Они брели втроём мимо полок, и Николай молча катил за Айви деревянную скрипучую, как сам граф, тачку, в которую девушка, после одобрения хранителем, складывала нужные книги. На присутствие Николая оба небожителя по-прежнему не обращали внимания. Он был простым слугой, рабом, при котором хозяева могли говорить о важных вещах, не придавая значения лишней паре ушей. Где-то так.

– Знаете, Айви, – сказал граф, – а ведь вы не первая столкнулись с подобной проблемой. И мне кажется, всё это неспроста. Да-да, уж поверьте чутью старика.

– Надеюсь, получив нужные книги, граф, я разберусь, что к чему, – поклонилась овда.

* * *

В мотеле «Озёрный» (обыкновенном мотеле, без волшебства и волшебников) Айви заплатила за два номера обычными рублями, которых у неё оказался приличный запас, и, получив ключи с массивными номерками, бросила один Николаю.

– Не вздумайте дать дёру, добрый человек, – предупредила она, когда их никто не слышал. – Если охотники найдут вас одного, ничто не сможет спасти вашу побитую молью шкуру.

– Спокойной ночи, сударыня! – сказал он, слегка поклонившись.

– Надеюсь, – ответила она и отправилась к себе в номер…

…Николай разделся и с удовольствием забрался в ванну. Весь этот забег, длиною в два дня, он пытался оценить своё положение, но только оказавшись в состоянии относительного покоя, смог обдумать его без спешки. Однако с ним произошла странная вещь. Начиная размышлять о чудесах, магии, врагах и свалившихся на его плечи обязательствах (всё это ещё плохо укладывалось в сознании, противоречило прежнему опыту и знаниям), Николай раз за разом спотыкался, пытаясь осмыслить образ Айви, после чего мог думать уже только о ней. Эта девушка казалась воплощением мечты. Конечно, следовало сделать поправку на чувственность, обычную гиперболизацию, как следствие гормонов, выброшенных благодаря эффекту любви с первого взгляда. Но при любых поправках Николай сохранял уверенность, что женщин, подобных Айви, ему не доводилось встречать во всей своей прежней жизни. Именно прежней, потому что теперь началась совершенно иная жизнь. И встреча с Айви как раз и отделила одну от другой.

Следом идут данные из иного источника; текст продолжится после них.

GO term: RNA polymerase II cis-regulatory region sequence-specific DNA binding
Species: Arabidopsis thaliana
Database: Gene Ontology annotations
Description: Binding to a specific upstream regulatory DNA sequence (transcription factor recognition sequence or binding site) located in cis relative to the transcription start site (i.e., on the same strand of DNA) of a gene transcribed by RNA polymerase II.
Identifier: GO:0000978
Parent terms: is a RNA polymerase II transcription regulatory region sequence-specific DNA binding; is a cis-regulatory region sequence-specific DNA binding
Child terms with annotated genes: E-box binding (1); GC-box binding (1)
Aspect: molecular function
Evidence codes: IBA biological aspect of ancestor; IDA direct assay; IEA electronic annotation; IPI physical interaction

Genes annotated directly (10):
- AMS (basic helix-loop-helix (bHLH) DNA-binding superfamily protein): enables, IDA PMID:24804694
- AT1G61660 (basic helix-loop-helix (bHLH) DNA-binding superfamily protein): enables, IDA PMID:25827016; IBA
- BES1 (Brassinosteroid signaling positive regulator (BZR1) family protein): enables, IDA PMID:24981610
- CDF1: enables, IDA PMID:22628657
- MYB2 (myb domain protein 2): enables, IDA PMID:23154535
- MYB56 (myb domain protein 56): enables, IDA PMID:24981610; IBA
- TCP8 (TCP family transcription factor): enables, IDA PMID:21297037
- WRKY13 (WRKY DNA-binding protein 13): enables, IDA PMID:26025534
- WRKY75 (WRKY DNA-binding protein 75): enables, IPI with CPC PMID:24676857
- ZAT6 (6): enables, IDA PMID:26983992

Genes annotated directly: enables, IBA (221):
AGL90, AT5G43175, MYB25, MAF5, AT2G34820, AGL31, AGL39, AT1G27660, HSFA2, AGL57, AGL96, AGL76, AT2G20100, KNAT3, AT5G26865, AT4G02880, MYB100, BLH7, RSL1, AP1, AGL102, AT2G46810, AGL103, UNE12, AT2G14760,
AGL67, ATH1, SHA, HSFB3, HSFB4, HSF4, FLC, bHLH071, MYB1, BZIP24, AGL43, MYB52, HSFA1D, AT5G55690, MYB88, MYB73, HSFB2A, AGL78, AT1G03040, AGL50, LRL1, AT5G27810, KNAT1, AGL18, BLH4,
AGL42, STM, AT4G29100, MYB3R2, MYB115, AT5G64980, RPL, BEL1, AGL56, BLH5, SHP2, AT5G35120, AT-HSFB2B, FLP, AT4G18870, AT1G72350, AGL98, YY1, SHB, SHP1, MYB119, AGL104, bZIP23, RHD6, AGL8,
KNAT7, AGL51, AGL53, MYB110, AGL16, BLH11, AGL85, AT4G01460, MYB54, AGL92, AGL77, AGL28, MAF4, MYB3R-3, AT5G65320, AGL55, AGL65, CAL, HSFA1E, AT1G31050, AT4G05170, AGL44, AGL23, AT2G41470, MYB69,
AT1G05805, AGL83, AGL81, MYB70, BLH3, AT2G31730, AG, AGL71, HSFA3, MAF3, AT5G38620, AT1G30670, AT3G22100, FBH3, LRL2, KNAT2, bZIP19, KNAT5, AT5G27944, B70, AGL94, AGL66, AT1G49830, RSL2, AT3G29340,
AT4G36590, AGL6, AGL80, AGL91, AGL58, AGL48, MYB64, AGL15, KNAT6, AT3G19500, SEP2, AT3G20640, GOA, PC-MYB1, AGL13, AGL17, MYBR1, FBH4, AGL14, AGL61, BLH1, AT4G37435, BLH8, AGL82, AGL38,
AGL75, STK, HSFC1, AGL12, TT16, HSFA8, AT2G43140, AGL46, AGL19, AGL99, FBH1, AT-HSFA7B, BLH2, AGL30, AGL54, HSFA7A, AGL72, AGL29, MYB118, BLH6, SEP1, MYB77, AGL49, AGL86, MYB3R-4,
AGL33, HSFA6A, AP3, AGL59, MYB117, BEL10, SEP4, AGL105, FBH2, HSFA6B, LRL3, MAF1, AT1G48150, MYB98, AT1G33070, HSFA9, HSF A4A, AGL20, AT4G12750, KNAT4, AT1G22490, SVP, AT1G59930, AGL24, AT3G61950,
RSL4, AGL93, PI, AT3G05860, AT-HSFA5, AGL52, AGL97, AGL36, AGL21, MYB3R-5, SEP3, HSF1, AT1G59920, HSF3, PHE1, MYB109, AT1G72210, AT1G05710, MYB105, RHA1, AGL62

Genes annotated directly: contributes to, IBA (21):
- NF-YB8 (nuclear factor Y, subunit B8)
- NF-YB3 (nuclear factor Y, subunit B3)
- NF-YB7 (nuclear factor Y, subunit B7)
- NF-YC3 (nuclear factor Y, subunit C3)
- NF-YB2 (nuclear factor Y, subunit B2)
- NF-YC5 (nuclear factor Y, subunit C5)
- NF-YC8 (nuclear factor Y, subunit C8)
- NF-YC1 (nuclear factor Y, subunit C1)
- MYB4R1 (myb domain protein 4r1)
- NF-YB1 (nuclear factor Y, subunit B1)
- SRD2 (snRNA activating complex family protein)
- NF-YB6 (nuclear factor Y, subunit B6)
- NF-YB10 (nuclear factor Y, subunit B10)
- NF-YB4 (nuclear factor Y, subunit B4)
- NF-YC6 (nuclear factor Y, subunit C6)
- NF-YC4 (nuclear factor Y, subunit C4)
- NF-YC7 (nuclear factor Y, subunit C7)
- LEC1 (Histone superfamily protein)
- NF-YC2 (nuclear factor Y, subunit C2)
- NF-YB5 (nuclear factor Y, subunit B5)
- NF-YC9 (nuclear factor Y, subunit C9)

Genes annotated directly: enables, IEA; IBA (6):
ATE2F2 DEL1 DEL2 DEL3 E2F1 E2F3

Further genes annotated to more specific terms (2):
- BHLH92 (basic helix-loop-helix (bHLH) DNA-binding superfamily protein)
- AT1G06170 (basic helix-loop-helix (bHLH) DNA-binding superfamily protein)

Она не казалась такой уж недоступной, держалась порой холодно, отстранённо, однако иногда улыбалась ему, шутила. Тем не менее Грачевский понимал, что у него нет никаких шансов. Овда нуждалась в нём лишь как в инструменте, который навязали ей обстоятельства. И, что говорит в её пользу, смирилась с невозможностью выбора, согласилась на то, что есть, и даже не стала срывать на нём раздражение. Вместе с тем как мужчина он не вызывал у неё хотя бы малейшего интереса, да и вызвать не мог. Ибо не было в нём (и Николай вполне отдавал себе в этом отчёт) никаких особенных достоинств, ни свойственных рыцарю, воину, герою, ни свойственных даже мальчишке пажу или, например, менестрелю. Ничего такого, чего нельзя найти пучок за пятачок даже в их сером мире, а уж в окружении Айви таких, верно, дальше конюшни и не пускают.

Дело усугубляло его нынешнее положение бомжа. Хорошо, что накануне он хотя бы почистил пёрышки (там, где происходила последняя в прошлой жизни попойка, обнаружилась прекрасная ванная, и прежний Николай на время взял верх над Коленькой, ускользнул от общества и насладился по завету классика мылом душистым и полотенцем пушистым. А одежду он сменил всего неделю назад, заскочив на собственную квартиру, чтобы стрясти с квартирантов плату). По этой причине он не слишком наполнял запахами городского дна те помещения и транспортные средства, что ему приходилось делить с Айви. Он содрогнулся, представив, как выглядел бы и «благоухал», повстречайся они неделей раньше. Тем не менее и теперь он чувствовал себя неловко и, в конце концов, пришёл к мысли, что одежду не мешало бы простирнуть.